We can’t let ethical AI fall by the wayside

26 Jul 2023

Image: Dr Patricia Scanlon

In the latest episode of For Tech’s Sake, Ireland’s first AI ambassador spoke about what needs to be done to build better AI and we were left wondering why it isn’t already the done thing.

The rise of interest in AI – and generative AI specifically – is far from slowing down. In fact, you need to only glance at this week’s earnings reports in Big Tech to see what is boosting their revenues right now.

But as the dust from the initial rush settles and the final wording in the landmark EU AI Act has been settled, some of the problems, challenges and concerns around this explosive technology have also crept in.

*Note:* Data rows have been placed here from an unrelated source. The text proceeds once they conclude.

Base Q (cpd01029) in ModelSEED biochemistry

formula C12H16N5O3, charge 1, mass 278.0; SMILES Nc1nc2[nH]cc(C[NH2+][C@H]3C=C[C@H](O)[C@@H]3O)c2c(=O)[nH]1; InChIKey WYROLENTHWJFLR-ACLDMZEESA-O

Synonyms: (1S,4S,5R)-N-[(2-amino-4-oxo-4,7-dihydro-1H-pyrrolo[2,3-d]pyrimidin-5-yl)methyl]-4,5-dihydroxycyclopent-2-en-1-aminium; 4H-pyrrolo(2,3-d)pyrimidin-4-one, 2-amino-5-((((1S,4S,5R)-4,5-dihydroxy-2-cyclopenten-1-yl)amino)methyl)-1,7-dihydro-; 7-(3,4-trans-4,5-cis-dihydroxy-1-cyclopenten-3-ylaminomethyl)-7-deazaguanine; Queuine; queuine

KEGG C01449; MetaCyc QUEUINE; ChEBI 77674

Formed in:
- H2O + Q (nucleoside) <=> Base Q + RIBOSE (rxn60483)
Consumed in:
- Base Q + tRNA guanine <=> Guanine + tRNA queuine (rxn06485, EC 2.4.2.29)
- 2 NADP + Base Q <=> 2 NADPH + 3 H+ + 7-Cyano-7-deazaguanine (rxn07436, EC 1.7.1.13)
- Base Q + Guanine34-in-tRNA-with-GUN-anticodon <=> Guanine + tRNAs-with-queuosine (rxn20660, EC 2.4.2.29)
- Base Q + 16S-rRNA-guanine-1207 <=> Guanine + tRNAs-Asp-with-queuosine (rxn42771, EC 2.4.2.29)
- Base Q + guanosine(34) in tRNA <=> Guanine + queuosine(34) in tRNA (rxn49081)
- S-Adenosyl-L-methionine + Base Q <=> L-Methionine + 2 H+ + 5'-Deoxyadenosine + 7-Aminomethyl-7-carbaguanine + 2-hydroxycyclopenta-2,4-dien-1-one (rxn57981)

Earlier this month, the UN Security Council held its first-ever talk on AI safety, thousands of authors have been pushing back on AI companies for using copyrighted material and just last week a deputy commissioner of the Irish Data Protection Commission (DPC) issued a stark warning to companies developing AI tech about building products trained on public data.

It seems the overwhelming message now is to please build AI responsibly, but this is often a difficult thing to do once the genie is out of the bottle, so why hasn’t it been done from the start?

To discuss this further, For Tech’s Sake hosts Elaine Burke and Jenny Darmody were joined by Dr Patricia Scanlon, Ireland’s first AI ambassador.

She sees it as her duty to start a national conversation on AI, especially ethical AI. Adding weight to her credentials is the fact that she is the founder of SoapBox Labs, which builds kid-focused speech recognition technology and was designed using ethical AI from the get-go.

In the conversation, Scanlon said the term ethical AI can often garner an eye roll from people who believe having to bake this in from the start will stifle innovation, which she said is not true.

“The thousands of people, tens of thousands of people working on these, it’s perfectly within their capabilities to do some kind of rein-in, checking for safety, making sure that people who are using it aren’t using it for bad uses.”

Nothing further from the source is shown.